GREAT LAKES - Steaks sizzling on an open-air grill against the rolling backdrop of Lake Superior. Delicate strawberry shortcakes stacked three biscuits high. A recipe from home carefully recreated below deck, just to make your week a little brighter.

Freighters that crisscross the Great Lakes carry more than 100 million tons of cargo each year. Keeping their hardworking crews happy has a lot to do with the talented chief stewards and cooks who keep a seemingly endless stream of meals, snacks and baked goods flowing from the galleys.

"They can eat 24 hours a day if they want to," said Aaron Griffin, chief steward aboard the 826-foot Lee A. Tregurtha, which is run by the Interlake Steamship Company. "You've got to keep them happy. That's the main part of my job is to keep the crew happy."

Think of a ship's galley and eating area as your favorite corner diner, where all the customers are regulars and they're all on a first-name basis. The cooks know just how everyone likes their burgers, which vegetables they'll eye for seconds, and even the late-night snacks a few are trying hard to avoid.



Photo courtesy of the Interlake Steamship Company
Some of the Interlake's ships feature weekend brunches and made-to-order breakfast service.

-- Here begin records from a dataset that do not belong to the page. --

Burns
Mus musculus, Rat Genome Database disease ontology annotations

Injuries to tissues caused by contact with heat, steam, chemicals (BURNS, CHEMICAL), electricity (BURNS, ELECTRIC), or the like.

Identifier: DOID:9007730
Synonyms: Burn
Parent terms: is a Wounds and Injuries
Child terms with annotated genes: Eye Burns (3); Inhalation Burns (3); Sunburn (6); Chemical Burns (6); Electric Burns (5)
Evidence codes: IDA direct assay; IEP expression pattern; IMP mutant phenotype; ISO sequence orthology

Genes annotated directly (78):
- Igfbp3 (insulin-like growth factor binding protein 3): ISO PMID:10827012
- Rapgef3 (Rap guanine nucleotide exchange factor (GEF) 3): treatment, ISO PMID:24973766
- Dll4 (delta like canonical Notch ligand 4): treatment, ISO PMID:28319529
- Fgfr1 (fibroblast growth factor receptor 1): ISO PMID:9204964
- Mstn (myostatin): ISO PMID:11481237
- Gsta4 (glutathione S-transferase, alpha 4): IEP PMID:22038048; ISO PMID:22038048
- Alb (albumin): disease progression, ISO PMID:23917657
- Hmgb1 (high mobility group box 1): treatment, ISO PMID:20723408
- Igfbp1 (insulin-like growth factor binding protein 1): ISO PMID:10827012
- mt-Cytb (cytochrome b, mitochondrial): IDA PMID:3779466
- Vdac2 (voltage-dependent anion channel 2): ISO PMID:23863682
- Igf1 (insulin-like growth factor 1): ISO PMID:10827012
- Igfbp7 (insulin-like growth factor binding protein 7): ISO PMID:11742840
- Bax (BCL2-associated X protein): treatment, ISO PMID:22153006
- Fyn (Fyn proto-oncogene, Src family tyrosine kinase): ISO PMID:12353920
- Ncf2 (neutrophil cytosolic factor 2): ISO PMID:9329126
- Lbp (lipopolysaccharide binding protein): ISO PMID:12435950
- Hif1a (hypoxia inducible factor 1, alpha subunit): ISO PMID:19439119
- Cxcl1 (C-X-C motif chemokine ligand 1): ISO PMID:18391855
- Rps6kb1 (ribosomal protein S6 kinase B1): ISO PMID:14695116
- Tac1 (tachykinin 1): IEP PMID:19797759
- Slc6a4 (solute carrier family 6 (neurotransmitter transporter, serotonin), member 4): ISO PMID:17711618
- Cxcl3 (C-X-C motif chemokine ligand 3): ISO PMID:18391855
- Itgam (integrin alpha M): treatment, ISO PMID:7568496
- Ccnd1 (cyclin D1): ISO PMID:17996899
- F3 (coagulation factor III, tissue factor): treatment, ISO PMID:31383607
- Pde4b (phosphodiesterase 4B, cAMP specific): ISO PMID:29693432
- Mmp9 (matrix metallopeptidase 9): ISO PMID:17156757
- Il6 (interleukin 6): ISO from CTD PMID:10431976
- Bcl2 (B cell leukemia/lymphoma 2): treatment, ISO PMID:22153006
- Gsk3b (glycogen synthase kinase 3 beta): ISO PMID:17686886
- Il1a (interleukin 1 alpha): ISO from CTD PMID:10431976
- Casp3 (caspase 3): treatment, ISO PMID:22153006
- Tnfrsf10b (tumor necrosis factor receptor superfamily, member 10b): ISO PMID:18019056
- Socs3 (suppressor of cytokine signaling 3): ISO PMID:12392283
- Ngf (nerve growth factor): ISO PMID:12133564
- Nr3c1 (nuclear receptor subfamily 3, group C, member 1): ISO PMID:11990926 | treatment, ISO PMID:19216853
- Mmp7 (matrix metallopeptidase 7): ISO PMID:15182445
- Oxt (oxytocin): ISO PMID:17826914
- Mtor (mechanistic target of rapamycin kinase): ISO PMID:20594757
- Pla2g4a (phospholipase A2, group IVA (cytosolic, calcium-dependent)): ISO PMID:17483741
- Mpo (myeloperoxidase): ISO from CTD PMID:11996850; ISO PMID:22356815
- Pdcd1 (programmed cell death 1): treatment, IEP PMID:29345058; IMP PMID:29345058
- Map1lc3a (microtubule-associated protein 1 light chain 3 alpha): ISO PMID:24730400
- Cd86 (CD86 antigen): ISO PMID:20233162
- Cpb2 (carboxypeptidase B2): ISO PMID:15497025
- Cldn1 (claudin 1): ISO PMID:22001439
- Mif (macrophage migration inhibitory factor (glycosylation-inhibiting factor)): ISO PMID:14625478
- Ccnc (cyclin C): ISO PMID:16271231
- Tfpi (tissue factor pathway inhibitor): ISO PMID:15497025
- Becn1 (beclin 1, autophagy related): ISO PMID:24730400
- A2m (alpha-2-macroglobulin): ISO PMID:14960360
- Fga (fibrinogen alpha chain): ISO PMID:20664819
- Cd14 (CD14 antigen): ISO PMID:11829837; ISO PMID:12435950
- Oxct1 (3-oxoacid CoA transferase 1): ISO PMID:15449568
- Nos2 (nitric oxide synthase 2, inducible): ISO from CTD PMID:15650120
- Ocln (occludin): ISO PMID:22001439
- Bad (BCL2-associated agonist of cell death): ISO PMID:15625305
- Il18 (interleukin 18): IEP PMID:19197224
- Rapgef4 (Rap guanine nucleotide exchange factor (GEF) 4): treatment, ISO PMID:24973766
- Il1b (interleukin 1 beta): ISO from CTD PMID:18277951
- Eef1a1 (eukaryotic translation elongation factor 1 alpha 1): ISO PMID:23041468
- Grk2 (G protein-coupled receptor kinase 2): ISO PMID:29232706
- Il10 (interleukin 10): ISO from CTD PMID:18277951 | treatment, ISO PMID:22341647
- Serping1 (serine (or cysteine) peptidase inhibitor, clade G, member 1): treatment, ISO PMID:22447201
- Tacr1 (tachykinin receptor 1): IEP PMID:18523300
- Tnf (tumor necrosis factor): ISO from CTD PMID:18277951 | treatment, ISO PMID:26152211
- Cxcl2 (C-X-C motif chemokine ligand 2): ISO PMID:18391855
- Ucn (urocortin): ISO PMID:16125201
- Pklr (pyruvate kinase liver and red blood cell): ISO PMID:12417155
- Igf1r (insulin-like growth factor I receptor): ISO PMID:25186839
- Plat (plasminogen activator, tissue): ISO PMID:11525850
- Pomc (pro-opiomelanocortin-alpha): ISO from CTD PMID:2968671
- Crp (C-reactive protein, pentraxin-related): ISO PMID:20664819
- Tlr2 (toll-like receptor 2): IEP PMID:22634720
- Ptgs2 (prostaglandin-endoperoxide synthase 2): ISO from CTD PMID:15650120
- Igfals (insulin-like growth factor binding protein, acid labile subunit): ISO PMID:10827012
- Prkcd (protein kinase C, delta): ISO PMID:16990486

Further genes annotated to more specific terms (17):
Xpc Pf4 F7 Eln Fgfr2 Il1r1 Nfe2l2 Ercc2 Vdr Pparg a Ppbp Mbl2 Alox12 Hsf1 Sell Irf5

Photo courtesy of the Interlake Steamship Company
A tray of Christmas cookies.

Photo courtesy of the Interlake Steamship Company
Chief Steward Andy Jaworski aboard the Kaye E. Barker, a a 767-foot freighter owned by the Interlake Steamship company.

But this floating restaurant is rolling along on lakes Huron, Michigan, Superior and the rest. Groceries have to be ordered ahead from marine supply companies, sometimes delivered by a ship-to-ship crane. And grilling topside might mean having to pull on long underwear first.

For the culinary creators who work on Interlake's fleet of nine Great Lakes ships, this juggling act is typically done on a schedule of 60 to 90 days on ship, and 30 days off.

Griffin, 57, a Toledo native, learned his way around the kitchen first by taking a home economics class in high school, then through six years as an Army cook and quartermaster. His resume was bolstered later by years in Ohio restaurants and country clubs.

He was working as a utility lineman more than a dozen years ago when he heard about the job on an Interlake freighter and saw it as a chance to get back into the kitchen.

Griffin admits the adjustment period was rough. During one of his early runs, he couldn't get a cell phone signal in the middle of Lake Michigan. Not being able to hear his wife's voice was nearly a deal-breaker.

"I couldn't talk to her for two days. I was ready to quit. But then once you get on other boats (and you can make calls) it makes all the difference."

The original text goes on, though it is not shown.